The remaining two problems 19, and 20 each has a double quadratic equation:

$x^4+px^2+q=0$

- Problem 3, two cubic equations:

 $x^3+\frac{3cd}{b-c}x^2+\frac{3(a+c)hd^2}{(H-h)(b-c)}x=\frac{6Vd^2}{(H-h)(b-c)}$

 $x^3+5004x^2+1169953\frac{1}{3}x=41107188\frac{1}{3}$；
- Problem 4 two cubic equations:

 $x^3+62x^2+696x=38448,\quad x=18;$

 $x^3+594x^2=682803,\quad x=33;$

- Problem 5

 $x^3+15x^2+66x-360,\quad x=3$

- Problem 7:

 $x^3+(D+G)x^2+\left(DG +\frac{D^2}{3}\right)x=P-\frac{D^2G}{3}$

 $X^+3\frac{hs}{D}x^2+3\left(\frac{hs}{D}\right)^2x=\frac{P'}{3}\frac{h^2}{D^2}$

- Problem 8:

 $x^3+90x^2-839808,\quad x=72$

- Problem 15:

 $x^3 +\frac{S}{2}x^2-\frac{P^2}{2S}=0$。

- Problem 17:

$x^3 +\frac{5}{2}Dx^2+2D^2x = \frac{P^2}{2D} - \frac{D^2}{2}$

- Problem 20:"Suppose the long side of a right angle triangle equals to sixteen and a half, the square of the product of the short side and the hypothenuse equals to one hundred sixty four and 14 parts of 25, question, what is the length of the short side ?"

 Answer: "the length of the short side is eight and four fifth."

 Algorithm:"Let the square of the square of product as 'shi' (the constant term), and let the square of the long side of right angle triangle be the 'fa' (the coefficient of the y term). Solve by 'finding the root method', then find the square root again."

 The algorithm is about setting up a double quadratic equation:

 $x^4+\left(16\frac{1}{2}\right)^2x^2=\left(164\frac{14}{15}\right)^2$。

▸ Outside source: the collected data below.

## Tetrahydrofolate biosynthesis, mediated by ribA and trpF, GTP => THF (module M00840, partly present)
1) GTP => 2,5-Diamino-6-(5-phospho-D-ribosylamino)pyrimidin-4(3H)-one. Reaction R00425 (Pd630_LPD05815, Pd630_LPD07306, Pd630_LPD09009, Pd630_LPD03917, Pd630_LPD07651, Pd630_LPD13045), as in step 1 of module M00125.
2) 2,5-Diamino-6-(5-phospho-D-ribosylamino)pyrimidin-4(3H)-one => Dihydroneopterin phosphate. Reaction R11072. No gene of this genome is placed on this step.
3) Dihydroneopterin phosphate => 7,8-Dihydroneopterin. Reaction R04621. No gene of this genome is placed on this step.
4) 7,8-Dihydroneopterin => 6-(Hydroxymethyl)-7,8-dihydropterin. 7,8-Dihydroneopterin <=> Glycolaldehyde + 6-(Hydroxymethyl)-7,8-dihydropterin (R03504, EC 4.1.2.25). Catalysed by 7,8-dihydroneopterin aldolase/epimerase/oxygenase: Pd630_LPD00861.
5) 6-(Hydroxymethyl)-7,8-dihydropterin => 6-Hydroxymethyl-7,8-dihydropterin diphosphate. ATP + 6-(Hydroxymethyl)-7,8-dihydropterin <=> AMP + 6-Hydroxymethyl-7,8-dihydropterin diphosphate (R03503, EC 2.7.6.3). Catalysed by 2-amino-4-hydroxy-6-hydroxymethyldihydropteridine diphosphokinase: Pd630_LPD00862.
6) From the product of step 4: 6-(Hydroxymethyl)-7,8-dihydropterin => Dihydropteroate. 6-(Hydroxymethyl)-7,8-dihydropterin + 4-Aminobenzoate <=> Dihydropteroate + H2O (R03066, EC 2.5.1.15). Catalysed by dihydropteroate synthase: Pd630_LPD00860, Pd630_LPD02605, Pd630_LPD05986.
7) From the product of step 5: 6-Hydroxymethyl-7,8-dihydropterin diphosphate => Dihydropteroate. 6-Hydroxymethyl-7,8-dihydropterin diphosphate + 4-Aminobenzoate <=> Diphosphate + Dihydropteroate (R03067, EC 2.5.1.15). Catalysed by dihydropteroate synthase: Pd630_LPD00860, Pd630_LPD02605, Pd630_LPD05986.
8) Dihydropteroate => Dihydrofolate. ATP + Dihydropteroate + L-Glutamate <=> ADP + Orthophosphate + Dihydrofolate (R02237, EC 6.3.2.12, 6.3.2.17). Catalysed by dihydrofolate synthase / folylpolyglutamate synthase: Pd630_LPD05427.
9) Dihydrofolate <=> Tetrahydrofolate. Tetrahydrofolate + NAD+ <=> Dihydrofolate + NADH + H+ (R00936, EC 1.5.1.3). Catalysed by dihydrofolate reductase: Pd630_LPD06431. Alternatively: Tetrahydrofolate + NADP+ <=> Dihydrofolate + NADPH + H+ (R00939, EC 1.5.1.3). Catalysed by dihydrofolate reductase: Pd630_LPD06431.

## De novo pyrimidine biosynthesis, glutamine (+ PRPP) => UMP (module M00051, partly present)
1) L-Glutamine => Carbamoyl phosphate. 2 ATP + L-Glutamine + HCO3- + H2O <=> 2 ADP + Orthophosphate + L-Glutamate + Carbamoyl phosphate (R00575, EC 6.3.5.5). Catalysed by carbamoyl-phosphate synthase large subunit: Pd630_LPD03896; carbamoyl-phosphate synthase small subunit: Pd630_LPD03894.
2) Carbamoyl phosphate => N-Carbamoyl-L-aspartate. Carbamoyl phosphate + L-Aspartate <=> Orthophosphate + N-Carbamoyl-L-aspartate (R01397, EC 2.1.3.2). Catalysed by aspartate carbamoyltransferase catalytic subunit: Pd630_LPD03891.
3) N-Carbamoyl-L-aspartate => (S)-Dihydroorotate. (S)-Dihydroorotate + H2O <=> N-Carbamoyl-L-aspartate (R01993, EC 3.5.2.3). Catalysed by dihydroorotase: Pd630_LPD03892.
4) (S)-Dihydroorotate => Orotate. (S)-Dihydroorotate + Quinone <=> Orotate + Hydroquinone (R01868, EC 1.3.5.2). Catalysed by dihydroorotate dehydrogenase: Pd630_LPD04974.
5) Orotate + 5-Phospho-alpha-D-ribose 1-diphosphate => Orotidine 5'-phosphate. Orotidine 5'-phosphate + Diphosphate <=> Orotate + 5-Phospho-alpha-D-ribose 1-diphosphate (R01870, EC 2.4.2.10). Catalysed by orotate phosphoribosyltransferase: Pd630_LPD02101.
6) Orotidine 5'-phosphate => UMP. Orotidine 5'-phosphate <=> UMP + CO2 (R00965, EC 4.1.1.23). Catalysed by orotidine-5'-phosphate decarboxylase: Pd630_LPD03897.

 where x is the short side.

Wang's work influence later Chinese mathematicians, like Jia Xian and Qin Jiushao of Song dynasty.

==Editions==
During the Tang dynasty there were hand-copied Jigu Suanjing in circulation. During the Song dynasty there were 1084 government-printed edition copies. However, by the Ming dynasty the Tang dynasty hand-copied editions and Song dynasty printed editions were almost all lost; only a single copy of a Southern Song print survived. This copy was later obtained by early Qing dynasty publisher Mao Jin, who made an image hand copy (hand-copied character by character, following the printed form closely) of it. Mao Jin's image copy of Jigu Suanjing later became the source for a printed edition during the Qianlong era and was also incorporated into the Siku Quanshu. The Qianlong era printed edition disappeared, and only Mao Jin's image copy edition of Jigu Suanjing survived at the Forbidden City Museum. The copy in the Siku Quanshu still exists.

During the Qing dynasty, study of Jigu Suangjing was in vogue; half a dozen books devoted to the study of Jigu Suanjing by mathematicians were published, some of which concentrated on filling the gaps left by many missing characters due to age, and some devoted to the detail elaboration of algorithm either from geometry point of view (Li Huang) or from Tian yuan shu (Zhang Dunren).

In 1963, Chinese mathematics historian Qian Baocong published his annotated The Ten Computational Canons, which included Jigu Suanjing.

Jigu Suanjing was introduced to the English speaking world by Alexander Wylie in his book Notes on Chinese Literature.